The longitude of each canal was known, and the longitude of the central meridian of each drawing was always calculated and tabulated with the drawing, so that it was possible to tell which drawings might have shown the canal. Only when the position of the canal was within a certain number of degrees of the centre of the drawing (60°) was the drawing used in the result, allowance being duly made for the loss upon the phase side. Each drawing, it should be remembered, was as nearly an instantaneous picture of the disk as possible. It covered only a few minutes of observation, and was made practically as if the observer had never seen the planet before. In other words, the man was sunk in the manner. Such mental effacement is as vital to good observation as mental assertion is afterward to pregnant reasoning. For a man should be a machine in collecting his data, a mind in coÖrdinating them. To reverse the process, as is sometimes done, is not conducive to science.

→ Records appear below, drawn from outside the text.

# adenylate cyclase-activating adrenergic receptor signaling pathway

Organism: Rattus norvegicus
Source: Gene Ontology annotations
Aspect: biological process
Evidence codes: IBA biological aspect of ancestor; IDA direct assay; IEA electronic annotation; ISO sequence orthology; ISS sequence or structural similarity

An adenylate cyclase-activating G protein-coupled receptor signaling pathway initiated by a ligand binding to an adrenergic receptor on the surface of the target cell, and ending with the regulation of a downstream cellular process.

Genes annotated directly (8):
- Adrb1 (adrenoceptor beta 1): involved in, ISS; IBA; ISO
- Adra2a (adrenoceptor alpha 2A): involved in, IBA; IEA; ISO
- Pln (phospholamban): acts upstream of or within, ISO
- Adcy9 (adenylate cyclase 9): involved in, IEA; ISO
- Adrb3 (adrenoceptor beta 3): involved in, IDA PMID:10207024; ISS; IBA; IEA; 1 more
- Rapgef2 (Rap guanine nucleotide exchange factor 2): involved in, ISS; ISO
- Gnas (GNAS complex locus): involved in, ISO
- Adrb2 (adrenoceptor beta 2): involved in, ISS; IBA; ISO

Genes annotated directly: involved in, IBA (5):
Adra1a, Adra1b, Adra1d, Drd5, Gpr101

Identifier: GO:0071880
Synonyms: activation of adenylate cyclase activity by adrenergic receptor signalling pathway; adrenergic receptor, adenylate cyclase activating pathway; adrenergic receptor, adenylyl cyclase activating pathway
Parent terms: is a adenylate cyclase-activating G protein-coupled receptor signaling pathway; is a adrenergic receptor signaling pathway
CREB1 (cAMP responsive element binding protein 1)
Homo sapiens, RegNetwork

Targets (1728):
AANAT, ABCE1, ABHD16B, ABL1, ABLIM3, ABR, ACACA, ACD, ACHE, ACIN1, ACKR1, ACP4, ACTR3B, ACY1, ADAMTS17, ADAMTS3, ADAMTS6, ADCY8, ADCYAP1, ADGRB2, ADGRG1, ADGRL1, ADK, ADM2, ADRA1A,
ADRA1D, ADRA2C, ADRB1, ADRB2, ADRB3, AFG3L1P, AGAP2-AS1, AGO3, AIG1, AIMP2, AJUBA, AK2, AKIRIN1, AKT1, AKT1S1, ALKAL2, ALKBH4, AMHR2, AMIGO3, ANAPC16, ANGEL1, ANGPTL4, ANKRA2, ANKRD13A, ANKRD13C,
ANKRD17, ANKS1A, AP1AR, AP2A2, APBB1, APBB2, APEX1, AQP2, AQP3, AR, AREG, ARF5, ARG1, ARHGAP27, ARHGEF10L, ARID1A, ARIH1, ARL5B, ARL6IP5, ARL6IP6, ARMCX1, ARMCX3, ARMCX4, ARMCX6, ARNT,
ARRB1, ASB16-AS1, ASIC4, ATF1, ATF3, ATG5, ATM, ATOH8, ATP1A1, ATP5F1D, ATP5MC1, ATP5MC3, ATP8B3, ATXN1, ATXN1L, ATXN2L, ATXN7L1, ATXN7L3, AVPI1, B3GAT3, B3GNT2, B4GALNT4, B4GALT2, B4GALT3, B9D2,
BABAM2-AS1, BACH2, BAHD1, BAIAP2-DT, BAP1, BAZ2B, BCAP31, BCAR3, BCKDHA, BCL2, BCL2L11, BCL2L13, BCL6B, BDKRB1, BDKRB2, BDNF, BET1, BEX1, BHLHA15, BIN1, BMF, BNIP3L, BOD1, BORCS8, BORCS8-MEF2B,
BRAF, BRCA1, BRD10, BRD2, BST1, BTBD18, BTBD9, BTG2, BUD31, C11orf58, C12orf42, C1orf74, C2CD4B, C5orf15, C6orf62, C8orf44, C8orf44-SGK3, CA10, CACNA1C-AS1, CACNA1E, CACNA1G, CACNA1S, CACNB1, CACNB2, CACNB4,
CACNG8, CACUL1, CALB2, CALCA, CAMK2A, CAMK2D, CAMK2N1, CAMK2N2, CAMSAP3, CAMTA1, CAPN6, CAPRIN1, CARMIL2, CARTPT, CASP8, CATSPER4, CBFB, CBX3P2, CBX4, CCDC107, CCDC149, CCDC177, CCDC47, CCDC59, CCDC85C,
CCDC86, CCDC9B, CCK, CCL19, CCL5, CCN1, CCN4, CCNA1, CCND1, CCND2, CCNI, CCNK, CD4, CD47, CD55, CD8A, CDC20B, CDC27, CDC37, CDC42BPA, CDC5L, CDH9, CDHR2, CDK11A, CDK2AP2,
CDK5, CDK5R2, CDK9, CDS1, CDS2, CEBPB, CELF6, CELSR1, CELSR3, CEP95, CERK, CERS6, CFAP68, CFTR, CGA, CGN, CH25H, CHAC1, CHCHD4, CHD1, CHD2, CHD3, CHD5, CHEK1, CHGA,
CHKB, CHKB-CPT1B, CHMP1B, CHMP4B, CHPF, CHRM1, CHRNA3, CHRNA7, CHRNG, CHST11, CIITA, CILP2, CIMAP1A, CIRBP, CIRBP-AS1, CITED2, CITED4, CKMT1A, CKMT1B, CLASP2, CLCF1, CLDN15, CLDN6, CLDND2, CLOCK,
CLPTM1, CLPTM1L, CLSTN3, CLTC, CMIP, CMSS1, CNNM4, CNOT2, CNOT4, CNOT7, CNTFR, CNTROB, COBLL1, COL27A1, COL4A5, COQ2, COQ5, COQ7, COTL1, COX14, CPEB2, CPEB2-DT, CPNE1, CPT1A, CPT1B,
CRB1, CREB3L2, CREB5, CREBBP, CRELD1, CREM, CRIPT, CRKL, CRLF1, CRMP1, CRNDE, CROCCP2, CRTC1, CRY1, CSNK1A1, CSNK1G2, CSNK1G2-AS1, CTBP2, CTF1, CTNNA1, CTNND2, CTSA, CUL9, CUTA, CXCL16,
CXCR4, CXCR5, CYB561D2, CYB5D1, CYP11A1, CYP11B1, CYP11B2, CYP17A1, CYP19A1, CYP27B1, CYP51A1, DACH1, DACT1, DAGLA, DBH, DCAF1, DCAF6, DDX19A, DDX28, DDX4, DDX49, DDX5, DENND11, DES, DGAT1,
DGKH, DHRS3, DHX58, DIAPH1, DIO2, DIO2-AS1, DIO3OS, DIPK1B, DIXDC1, DLAT, DLD, DLEU2, DLGAP4, DLL1, DLST, DLX6, DMD, DMRTA2, DNAJB12, DNAJB2, DNAJB5, DNAJC27, DNAJC27-AS1, DNAJC30, DNAJC9,
DNTTIP1, DOC2B, DOK1, DOLPP1, DPH1, DPH3, DPP3, DRAP1, DRD1, DSCAML1, DSE, DSP, DST, DTL, DUS3L, DUSP10, DUSP13B, DUSP8, DYRK1A, E4F1, EARS2, ECE1, ECI1, EDC4, EDF1,
EDN1, EEF2, EFCAB5, EFCC1, EGFL7, EGR1, EID2B, EIF1AX, EIF1B, EIF3A, EIF3D, EIF4E3, EIF5A, ELAPOR1, ELAVL2, ELMO1, ELMO2, ELN, ELP1, EMC10, EMC2, EMC8, EMD, EMILIN3, EML6,
ENKD1, ENOPH1, ENTPD6, EP300, EPB41L1, EPB41L4A-DT, EPC2, EPHA2, EPHA5-AS1, EPM2AIP1, EPO, EPS8L2, ERBB2, ERF, ERG28, ERN1, ESRRG, ESYT1, ESYT2, ETF1, ETFB, ETNK1, ETV2, ETV3, EXO1,
EXOC3-AS1, EXOC6B, EXOSC7, EYA4, F3, FAAP20, FAF2, FAM167A, FAM174A, FAM217B, FAM219B, FAM221B, FAM229A, FAM50A, FAM76B, FAM78A, FAM78B, FAM8A1, FAS, FASLG, FAT4, FBRS, FBXL14, FBXL17, FBXL19,
FBXO42, FBXW9, FCHO2, FERMT2, FEZ1, FEZF1, FEZF2, FFAR3, FGF13, FGF21, FGFRL1, FHIP1A, FHL5, FIGN, FILIP1L, FIZ1, FLI1, FLII, FLJ16779, FLT1, FLT3, FN1, FOS, FOSB, FOXA1,
FOXB2, FOXC1, FOXD3, FOXF2, FOXG1, FOXL2, FOXN1, FOXS1, FSCN3, FSD1, FTMT, FURIN, FXR2, FYN, FZD10-AS1, G3BP2, GABBR1, GABPA, GABRA5, GABRR1, GALNS, GALNT14, GATA2, GATA3-AS1, GATA4,
GDNF, GET3, GFAP, GFY, GGN, GH2, GJD2, GK, GLI2, GLOD4, GLYR1, GNAI3, GNB1, GNB4, GNB5, GNG4, GNMT, GNRH1, GNRHR, GOLGA4, GON4L, GOT1, GPBP1, GPM6B, GPN1,
GPR153, GPR3, GRIN2C, GRM5, GRPR, GSC, GSE1, GSK3A, GSK3B, GSTP1, GTF2F1, GTF2F2, GTF3C1, GTPBP1, GTPBP10, H2AC11, HABP4, HACD3, HAND2-AS1, HARBI1, HCFC1, HCFC1R1, HCST, HDAC3, HDAC4,
HDLBP, HECA, HERPUD2, HES2, HFE, HHIP, HIC1, HIPK3, HIVEP2, HLA-DOB, HLA-DQB1, HLA-DRA, HLA-G, HMBS, HMGN1, HMOX1, HNRNPA3, HNRNPH3, HOMER1, HOMER2, HOOK1, HOXA-AS3, HOXA11-AS, HOXA13, HOXB-AS3,
HOXB1, HOXB4, HOXC10, HOXC11, HOXC13, HOXC4, HOXC5, HOXC9, HOXD11, HP1BP3, HPGD, HPS6, HR, HS6ST3, HSD17B7, HSP90AA1, HSP90AB1, HSPA9, HSPB2, HSPB2-C11orf52, HTR2A, HTRA2, IARS2, IBA57, IBSP,
ICAM1, ICAM5, ID1, ID2, ID3, IDH3G, IFNG, IFNGR1, IFT20, IFT43, IFT57, IGF2, IGF2-AS, IGFBP1, IGFLR1, IKZF1, IL10, IL15RA, IL1B, IL2, IL23A, IL5RA, IL6, ILF3-DT, ILRUN,
INF2, INHBA, INHBE, INPP5B, INS, INSYN1, IP6K1, IPO11, IQSEC3, IRAG1, IRAG1-AS1, IRF1, IRF2BPL, IRS1, IRS2, IRX4, IRX6, ISG20L2, ISL2, ITFG2, ITGA5, ITGB1, ITM2C, IVNS1ABP, JADE2,
JADE3, JAG2, JAK1, JAKMIP1, JARID2, JAZF1-AS1, JDP2, JMJD8, JOSD1, JUN, JUN-DT, JUNB, JUP, KANK2, KANSL1, KAT5, KAT7, KBTBD13, KBTBD6, KCNA5, KCNB1, KCNF1, KCNH7, KCNIP3, KCNJ14,
KCNK12, KCNN3, KCNQ3, KCNQ5, KDELR1, KDM2A, KDM3B, KDM4A-AS1, KDM6A, KIAA1217, KICS2, KIF15, KIF17, KIF18A, KIF1B, KIF24, KIF26A, KIF3C, KIF9-AS1, KLF11, KLF12, KLF13, KLF15, KLF3-AS1, KLF5,
KLF7, KLK13, KLLN, KMT2B, KRTAP1-3, KRTAP1-5, KRTAP13-2, KRTAP3-1, KTI12, LAG3, LAMA3, LAMA4, LAMA5, LAMB1, LAMC1, LAPTM4B, LARP7, LASP1NB, LCMT1, LDAH, LDB1, LDHA, LEF1-AS1, LEKR1, LEMD2,
LGI2, LGR4, LHX1, LIME1, LIMS3, LIMS3-LOC440895, LIMS4, LINC-PINT, LINC00602, LINC00606, LINC00955, LINC00963, LINC01102, LINC01124, LINC01126, LINC01220, LINC01512, LINC01619, LINGO2, LIX1L, LMBRD1, LMCD1-AS1, LMO4, LMOD2, LMTK2,
LOC100507547, LOC100507564, LOC145845, LOC389247, LOC401463, LOC642852, LOC728392, LORICRIN, LPP-AS2, LRCH3, LRFN1, LRG1, LRIT2, LRP4, LRP4-AS1, LRRC30, LRRC41, LRRC49, LRRC4C, LRRC8A, LRRTM2, LSAMP, LSM3, LSM8, LTB4R,
LTBP4, LTC4S, LY6G6D, LYL1, LYN, LYPD3, LYSET, LYZL6, MAF, MAFF, MAFG, MAGEE1, MAGI1, MAN1C1, MAOA, MAP1B, MAP1LC3A, MAP2K1, MAP3K11, MAP3K3, MAP4K4, MAPDA, MAPK14, MAPKAPK2, MAPKAPK5-AS1,
MAPRE3, MARVELD1, MAST4, MASTL, MATN4, MBD1, MBNL1, MBOAT7, MC2R, MCAM, MCM2, MDGA2, MDN1, ME2, MECP2, MED14, MED21, MEF2C, MEF2D, MEG3, MEGF8, METTL25B, MEX3B, MICU2, MIDEAS,
MIER3, MIMT1, MINDY2, MIR10A, MIR1179, MIR1197, MIR1204, MIR1236, MIR1244-1, MIR1244-2, MIR1244-3, MIR1247, MIR1249, MIR1281, MIR1306, MIR132, MIR183, MIR186, MIR1909, MIR208B, MIR212, MIR219A1, MIR22, MIR22HG, MIR2861,
MIR299, MIR3175, MIR3180-1, MIR3180-2, MIR3180-3, MIR3180-5, MIR3188, MIR3193, MIR323A, MIR329-1, MIR329-2, MIR33A, MIR3618, MIR3661, MIR3677, MIR3678, MIR378D2, MIR380, MIR3960, MIR411, MIR4285, MIR4287, MIR4444-1, MIR4453, MIR4453HG,
MIR449A, MIR449B, MIR449C, MIR4500HG, MIR4523, MIR4534, MIR4638, MIR4665, MIR4738, MIR4741, MIR4757, MIR4769, MIR5047, MIR5191, MIR548AO, MIR592, MIR615, MIR758, MIR877, MIR9-1, MIR9-2HG, MIR939, MIR940, MIR96, MIR99A,
MITF, MKKS, MLF1, MLF2, MLLT10, MMD, MMP2, MMP28, MOB3C, MOCS1, MOG, MOK, MON2, MORF4L2, MPRIP, MPZL3, MSL3, MSMB, MSS51, MTNAP1, MTURN, MTX1, MUC1, MUC4, MUC5AC,
MUCL3, MYH10, MYNN, MYO18A, MZF1-AS1, NAMPT, NANS, NAP1L2, NAP1L3, NAPA-AS1, NBAT1, NBL1, NCALD, NCDN, NDC80, NDRG2, NDUFA10, NDUFA13, NDUFA2, NDUFA6-DT, NDUFAB1, NDUFB2, NDUFS3, NDUFS6, NEAT1,
NEBL-AS1, NEDD4, NEFH, NEGR1, NEK1, NELFE, NELL2, NEURL1, NEUROD2, NEUROG2, NF1, NFE2, NFIA, NFIL3, NFKB2, NFKBIL1, NFX1, NHEJ1, NKIRAS2, NKX2-3, NKX6-1, NLGN2, NMNAT2, NOC4L, NOL4L-DT,
NOLC1, NOS1, NOVA2, NPAS2, NPC1, NPEPL1, NPHS2, NPPC, NPTX1, NPY, NR1H2, NR2E1, NR2F1, NR2F1-AS1, NR2F6, NR3C1, NR3C2, NR4A1, NR4A2, NR4A3, NR5A1, NR5A2, NRADDP, NRAS, NRCAM,
NRF1, NRG2, NRN1L, NSD1, NSD3, NSUN6, NTHL1, NTN4, NTRK1, NTS, NUBPL, NUDT4, NUDT4B, NUFIP2, NUP214, NUP98, NYX, OAZ3, OBSL1, ODC1, OGDH, OMP, OR10G2, OR10G7, OR10G8,
OR10G9, OR11G2, OR51B5, OR6A2, ORMDL2, OSBPL8, OSM, OTOP2, OTP, OTUB2, OTUD5, PABPC1, PACS1, PAFAH1B1, PAG1, PAGR1, PAK1, PAK1IP1, PAK3, PALM, PAMR1, PAN2, PANK4, PANTR1, PAPOLA,
PAQR3, PARD6A, PAX4, PAX6, PBX3, PCBP4, PCDH10, PCDH7, PCDHA3, PCDHB11, PCDHGA10, PCF11, PCGF5, PCID2, PCK1, PCK2, PCM1, PCOLCE-AS1, PCSK1, PCSK6, PDCD5, PDCL, PDE4D, PDE7A, PDGFA-DT,
PDGFD, PDLIM4, PDX1, PDXDC1, PDXDC2P-NPIPB14P, PDYN, PEF1, PENK, PEPD, PFAS, PFDN2, PFKFB3, PGCKA1, PHACTR2, PHF12, PHLDA2, PI4K2B, PI4KA, PICART1, PIDD1, PIK3R3, PIM1, PIP4K2A, PIP4K2B, PIP4P2,
PIP5K1B, PITPNA, PITPNM1, PITX2, PJA2, PKD1, PKP4, PLA2G6, PLAT, PLAU, PLCB3, PLCD3, PLCG1, PLCZ1, PLEKHA4, PLEKHA5, PLEKHH2, PLK2, PLXNA4, PMEL, PMP22, PNMA1, PNPLA3, POLB, POLD2,
POLG, POLG2, POLK, POLR1H, POLR1HASP, POLR2A, POLR3GL, PPARA, PPARD, PPARG, PPARGC1A, PPIG, PPIL6, PPM1D, PPM1K, PPP1R14B, PPP1R15A, PPP1R18, PPP1R8, PPP2CA, PPP2CB, PPP2R2B, PPP2R5B, PPP4R2, PPRC1,
PPT2, PPT2-EGFL8, PRAMEF12, PRCD, PRDM10-DT, PRDX4, PRELID1, PRICKLE2, PRKACA, PRKACB, PRKACG, PRKAG1, PRKAR2B, PRKCE, PRKCG, PRKCH, PRKCZ, PRKG1, PRKX, PRL, PRMT9, PRPF38A, PRPF4, PRPF40A, PRPF6,
PRPH, PRR12, PRR3, PRR7, PRRC2A, PRRT1, PRRT3-AS1, PSD, PSEN1, PSMA1, PSMB8, PSMD3, PTBP3, PTGES, PTGS1, PTGS2, PTH, PTMA, PTP4A1, PTP4A3, PTPN2, PTPN5, PTPN6, PTPRF, PTPRG-AS1,
PTPRK, PTPRS, PTTG1IP, PVALEF, PWP1, PWWP2B, PXMP2, PYY2, QRICH1, R3HCC1L, RAB11FIP2, RAB12, RAB18, RAB1A, RAB21, RAB2A, RAB37, RAB4A, RAB6A, RAB6B, RAB7A, RALGAPA1, RANBP2, RANBP6, RANBP9,
RAPGEF3, RARB, RASAL1, RASGRP2, RASIP1, RBBP8, RBKS, RBM12, RBM12B-AS1, RBM18, RBM20, RBM24, RBM47, RBM7, RBMS1, RCAN1, RCAN2, RECQL5, RELT, REM1, REN, RERE, RETN, REV3L, RFX1,
RFX7, RGS10, RHBDL1, RHNO1, RHOB, RHOF, RHOG, RHOJ, RIC8B, RIIAD1, RIMS2, RING1, RIPK4, RMRP, RND2, RNF128, RNF182, RNF19A, RNF25, RNF40, RNMT, RNU12, ROM1, RP1, RPL13,
RPL36AL, RPP21, RPRML, RPS2, RPS3A, RPS6KA1, RPS6KA2, RPS6KA3, RPS6KA4, RPS6KA5, RPS6KA6, RPS6KB2, RRBP1, RRM2B, RRP1B, RSBN1, RTBDN, RTL6, RTN1, RTN3, RUFY4, RUMY4, RUNDC3A, RUNX1, RUSC1,
RXYLT1, SACK1F, SACK1H, SAMD12, SAMD4B, SAMD8, SAR1A, SARNP, SASH3, SBK3, SCAMP1, SCARNA1, SCG2, SCG3, SCG5, SCN1B, SCYL2, SDK1, SEC11C, SEMA4C, SENP3, SENP3-EIF4A1, SEPTIN2, SERF2, SERF2-C15ORF63,
SERPINB2, SFTPA2, SGK1, SGSM2, SH3GL2, SH3GLB1, SH3GLB2, SH3PXD2A, SHANK1, SHC2, SHFL, SHISA6, SHKBP1, SHOX2, SIDT1, SIDT2, SIK1, SIK2, SIK3, SIN3A, SIRT7, SIX6, SKIC2, SKIL, SKP1,
SLAIN2, SLC12A5, SLC14A1, SLC16A1, SLC16A6, SLC18A2, SLC19A1, SLC20A1, SLC22A8, SLC25A16, SLC25A21, SLC25A27, SLC25A3, SLC25A5-AS1, SLC2A4RG, SLC30A5, SLC35D1, SLC35E1, SLC35F5, SLC38A3, SLC39A1, SLC39A13, SLC44A1, SLC44A4, SLC4A3,
SLC4A4, SLC5A5, SLC6A2, SLC6A4, SLC6A5, SLC7A5, SLC8A3, SLC9A1, SLC9A5, SLF2, SLITRK1, SMAD6, SMAD7, SMAD9, SMARCA1, SMARCA4, SMARCA5, SMARCD1, SMDT1, SMG1, SMG1P1, SMG1P3, SMG1P5, SMG6, SNAI1,
SNAI2, SNAP25, SNCG, SNHG32, SNORA10, SNORA14B, SNORA38, SNORA64, SNORD37, SNORD48, SNORD52, SNORD68, SNORD9, SNPH, SNX30, SOBP, SOX12, SOX9, SP4, SP7, SP9, SPAG7, SPAG9, SPATA2, SPATA3-AS1,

When the successive true percentages of visibility of a given canal had thus been found, they were plotted vertically at points along a horizontal line corresponding in distance from the origin to the number of days after (or before) the summer solstice of the Martian northern hemisphere. The horizontal distance thus measured the time while the vertical height gave the relative visibility. The points so plotted were then joined by a smooth curve. This curve reproduced the continuous change in visibility undergone by the canal during the period under observation. It gave a graphic picture of the canal’s change of state. It seemed, therefore, proper to call it the canal’s cartouche or sign manual.

In this manner were obtained the cartouches of 109 canals. Now, as the presence or absence of any canal in any drawing was entirely irrespective of the presence or absence of another, each such datum spoke only for itself, and was an entirely independent observation. The whole investigation thus rested on 10,900 completely separate determinations, each as unconditioned by the others as if it existed alone.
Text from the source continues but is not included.